Follow-up: What happens if you send to a closed channel? What about receiving from a closed channel?Sending to a closed channel causes an immediate, unrecoverable panic. There is no safe way to “check if a channel is closed” before sending because that check would be a race condition. The rule is: only the sender should close a channel, and only when it is done sending. Receiving from a closed channel returns immediately with the zero value of the channel’s type. The two-value receive val, ok := <-ch returns ok == false when the channel is closed and drained. The for val := range ch loop consumes all values and exits when the channel is closed. A common mistake is closing a channel from the receiver side “to signal done” — this panics if the sender is still active. Use a separate “done” channel or context cancellation for receiver-to-sender signaling instead.
Strong Answer:
  • The race detector output tells you exactly which two goroutines are conflicting and which memory location they are accessing. It shows the stack traces for both the “previous write” and the “concurrent read” (or write). My first step is reading both stack traces to identify the shared variable and understand the access pattern.
  • Common patterns: a struct field being read by one goroutine while another writes to it, a map being read and written concurrently (which actually causes a fatal crash, not just a race), or a slice being appended to from multiple goroutines.
  • Fixes depend on the pattern. For a simple counter: use atomic.Int64. For a shared map: protect with sync.RWMutex (use RLock for reads, Lock for writes). For shared state that is set once and read many times: use sync.Once. For data that flows between goroutines: restructure to use channels so only one goroutine owns the data at a time.
  • Why data races are particularly dangerous in Go: Go’s memory model provides very few guarantees about what one goroutine sees when another writes without synchronization. A data race is not just “you might read a stale value” — it is undefined behavior. The compiler and CPU may reorder memory operations, and without a synchronization point (channel send/receive, mutex lock/unlock, atomic operation), there is no happens-before relationship between the goroutines.

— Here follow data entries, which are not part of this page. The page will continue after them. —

  1,2-didecanoyl-sn-glycerol + ATP = 1,2-didecanoyl-sn-glycero-3-phosphate + ADP + H(+) [RHEA:43428]
  1-O-alkyl-2-acyl-sn-glycerol + ATP = 1-O-alkyl-2-acyl-sn-glycero-3-phosphate + ADP + H(+) [RHEA:44072]
  1-O-hexadecyl-sn-glycerol + ATP = 1-O-hexadecyl-sn-glycero-3-phosphate + ADP + H(+) [RHEA:41672]
  a 1-O-alkyl-sn-glycerol + ATP = a 1-O-alkyl-sn-glycero-3-phosphate + ADP + H(+) [RHEA:16937]
  1-O-hexadecyl-2-acetyl-sn-glycerol + ATP = 1-O-hexadecyl-2-acetyl-sn-glycero-3-phosphate + ADP + H(+) [RHEA:41676]
  1-O-hexadecyl-2-(9Z-octadecenoyl)-sn-glycerol + ATP = 1-O-hexadecyl-2-(9Z-octadecenoyl)-sn-glycero-3-phosphate + ADP + H(+) [RHEA:40407]
  1-O-hexadecyl-2-(5Z,8Z,11Z,14Z-eicosatetraenoyl)-sn-glycerol + ATP = 1-O-hexadecyl-2-(5Z,8Z,11Z,14Z-eicosatetraenoyl)-sn-glycero-3-phosphate + ADP + H(+) [RHEA:40403]
  1-hexadecanoyl-2-(9Z-octadecenoyl)-sn-glycerol + ATP = 1-hexadecanoyl-2-(9Z-octadecenoyl)-sn-glycero-3-phosphate + ADP + H(+) [RHEA:43416]
  1,2-di-(5Z,8Z,11Z,14Z)-eicosatetraenoyl-sn-glycerol + ATP = 1,2-di-(5Z,8Z,11Z,14Z)-eicosatetraenoyl-sn-glycero-3-phosphate + ADP + H(+) [RHEA:40351]
  1-eicosanoyl-2-(5Z,8Z,11Z,14Z)-eicosatetraenoyl-sn-glycerol + ATP = 1-eicosanoyl-2-(5Z,8Z,11Z,14Z)-eicosatetraenoyl-sn-glycero-3-phosphate + ADP + H(+) [RHEA:40331]
  1-hexadecanoyl-2-(5Z,8Z,11Z,14Z-eicosatetraenoyl)-sn-glycerol + ATP = 1-hexadecanoyl-2-(5Z,8Z,11Z,14Z-eicosatetraenoyl)-sn-glycero-3-phosphate + ADP + H(+) [RHEA:40335]
  1,2-ditetradecanoyl-sn-glycerol + ATP = 1,2-ditetradecanoyl-sn-glycero-3-phosphate + ADP + H(+) [RHEA:43444]
  1-(9Z-octadecenoyl)-2-hexadecanoyl-sn-glycerol + ATP = 1-(9Z)-octadecenoyl-2-hexadecanoyl-sn-glycero-3-phosphate + ADP + H(+) [RHEA:43420]
  1-octadecanoyl-2-(9Z-octadecenoyl)-sn-glycerol + ATP = 1-octadecanoyl-2-(9Z-octadecenoyl)-sn-glycero-3-phosphate + ADP + H(+) [RHEA:43424]
  1-octadecanoyl-2-(4Z,7Z,10Z,13Z,16Z,19Z-docosahexaenoyl)-sn-glycerol + ATP = 1-octadecanoyl-2-(4Z,7Z,10Z,13Z,16Z,19Z-docosahexaenoyl)-sn-glycero-3-phosphate + ADP + H(+) [RHEA:40359]
Member: diacylglycerol kinase (ATP) (EC 2.7.1.107). Genes: DGKE (A0A8B9C4N7)
  a 1,2-diacyl-sn-glycerol + ATP = a 1,2-diacyl-sn-glycero-3-phosphate + ADP + H(+) [RHEA:10272]
  1,2-di-(9Z-octadecenoyl)-sn-glycerol + ATP = 1,2-di-(9Z-octadecenoyl)-sn-glycero-3-phosphate + ADP + H(+) [RHEA:40327]
  1-octadecanoyl-2-(9Z,12Z)-octadecadienoyl-sn-glycerol + ATP = 1-octadecanoyl-2-(9Z,12Z-octadecadienoyl)-sn-glycero-3-phosphate + ADP + H(+) [RHEA:40339]
  1,2-di-(5Z,8Z,11Z,14Z)-eicosatetraenoyl-sn-glycerol + ATP = 1,2-di-(5Z,8Z,11Z,14Z)-eicosatetraenoyl-sn-glycero-3-phosphate + ADP + H(+) [RHEA:40351]
  1-eicosanoyl-2-(5Z,8Z,11Z,14Z)-eicosatetraenoyl-sn-glycerol + ATP = 1-eicosanoyl-2-(5Z,8Z,11Z,14Z)-eicosatetraenoyl-sn-glycero-3-phosphate + ADP + H(+) [RHEA:40331]
  1-hexadecanoyl-2-(5Z,8Z,11Z,14Z-eicosatetraenoyl)-sn-glycerol + ATP = 1-hexadecanoyl-2-(5Z,8Z,11Z,14Z-eicosatetraenoyl)-sn-glycero-3-phosphate + ADP + H(+) [RHEA:40335]
  1,2-di-(9Z,12Z-octadecadienoyl)-sn-glycerol + ATP = 1,2-di-(9Z,12Z-octadecadienoyl)-sn-glycero-3-phosphate + ADP + H(+) [RHEA:40355]
Member: diacylglycerol kinase (ATP) (EC 2.7.1.107); acylglycerol kinase (EC 2.7.1.94); ceramide kinase (EC 2.7.1.138). Genes: AGK (A0A8B9BGE3)
  a 1,2-diacyl-sn-glycerol + ATP = a 1,2-diacyl-sn-glycero-3-phosphate + ADP + H(+) [RHEA:10272]
  1,2-di-(9Z-octadecenoyl)-sn-glycerol + ATP = 1,2-di-(9Z-octadecenoyl)-sn-glycero-3-phosphate + ADP + H(+) [RHEA:40327]
  1-(9Z-octadecenoyl)-sn-glycerol + ATP = 1-(9Z-octadecenoyl)-sn-glycero-3-phosphate + ADP + H(+) [RHEA:41079]
  1-hexadecanoyl-sn-glycerol + ATP = 1-hexadecanoyl-sn-glycero-3-phosphate + ADP + H(+) [RHEA:43308]
  N-(hexanoyl)sphing-4-enine + ATP = N-hexanoylsphing-4-enine 1-phosphate + ADP + H(+) [RHEA:43312]
  2-(5Z,8Z,11Z,14Z-eicosatetraenoyl)-glycerol + ATP = 2-(5Z,8Z,11Z,14Z-eicosatetraenoyl)-sn-glycero-3-phosphate + ADP + H(+) [RHEA:43316]
  a 2-acylglycerol + ATP = a 2-acyl-sn-glycerol 3-phosphate + ADP + H(+) [RHEA:39847]
  a monoacylglycerol + ATP = a monoacyl-sn-glycero-3-phosphate + ADP + H(+) [RHEA:19293]
  an N-acylsphing-4-enine + ATP = an N-acylsphing-4-enine 1-phosphate + ADP + H(+) [RHEA:17929]
  a 1-acyl-sn-glycerol + ATP = a 1-acyl-sn-glycero-3-phosphate + ADP + H(+) [RHEA:33747]
  1-(5Z,8Z,11Z,14Z-eicosatetraenoyl)-sn-glycerol + ATP = 1-(5Z,8Z,11Z,14Z-eicosatetraenoyl)-sn-glycero-3-phosphate + ADP + H(+) [RHEA:43328]
Member: diacylglycerol kinase (ATP) (EC 2.7.1.107). Genes: DGKH (A0A8B9BGQ6)
  1,2-di-(9Z-octadecenoyl)-sn-glycerol + ATP = 1,2-di-(9Z-octadecenoyl)-sn-glycero-3-phosphate + ADP + H(+) [RHEA:40327]
  a 1,2-diacyl-sn-glycerol + ATP = a 1,2-diacyl-sn-glycero-3-phosphate + ADP + H(+) [RHEA:10272]
Member: diacylglycerol kinase (ATP) (EC 2.7.1.107). Genes: DGKI (A0A8B9BFJ3)
  1,2-di-(9Z-octadecenoyl)-sn-glycerol + ATP = 1,2-di-(9Z-octadecenoyl)-sn-glycero-3-phosphate + ADP + H(+) [RHEA:40327]
  a 1,2-diacyl-sn-glycerol + ATP = a 1,2-diacyl-sn-glycero-3-phosphate + ADP + H(+) [RHEA:10272]
  1-octadecanoyl-2-(5Z,8Z,11Z,14Z-eicosatetraenoyl)-sn-glycerol + ATP = 1-octadecanoyl-2-(5Z,8Z,11Z,14Z-eicosatetraenoyl)-sn-glycero-3-phosphate + ADP + H(+) [RHEA:40323]
Member: diacylglycerol kinase (ATP) (EC 2.7.1.107). Genes: DGKB (A0A8B9C0G8), DGKG (A0A8B9CIR3)
  1,2-di-(9Z-octadecenoyl)-sn-glycerol + ATP = 1,2-di-(9Z-octadecenoyl)-sn-glycero-3-phosphate + ADP + H(+) [RHEA:40327]
  a 1,2-diacyl-sn-glycerol + ATP = a 1,2-diacyl-sn-glycero-3-phosphate + ADP + H(+) [RHEA:10272]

This means the racy read might see a partially written value, an arbitrarily old value, or even a value that was never written. In practice, races cause intermittent, non-reproducible bugs that are nearly impossible to debug without the race detector.
Follow-up: The race detector slows down your program by 5-10x. How do you use it effectively in CI without making tests too slow?Run -race on unit tests in CI always — the overhead is acceptable for test workloads. For integration tests or end-to-end tests that are already slow, you can run -race on a subset or in a separate CI stage that runs less frequently (nightly instead of per-commit). Some teams tag their most concurrency-sensitive tests and run only those with -race on every commit. The race detector only catches races on code paths that are actually exercised, so you also need good test coverage of concurrent paths. A practical pattern is to have a “race” CI stage that runs go test -race -count=5 ./... — the -count=5 runs tests multiple times to increase the chance of exposing timing-dependent races. Importantly, never ship a binary compiled with -race to production — the performance overhead is too high for any production workload.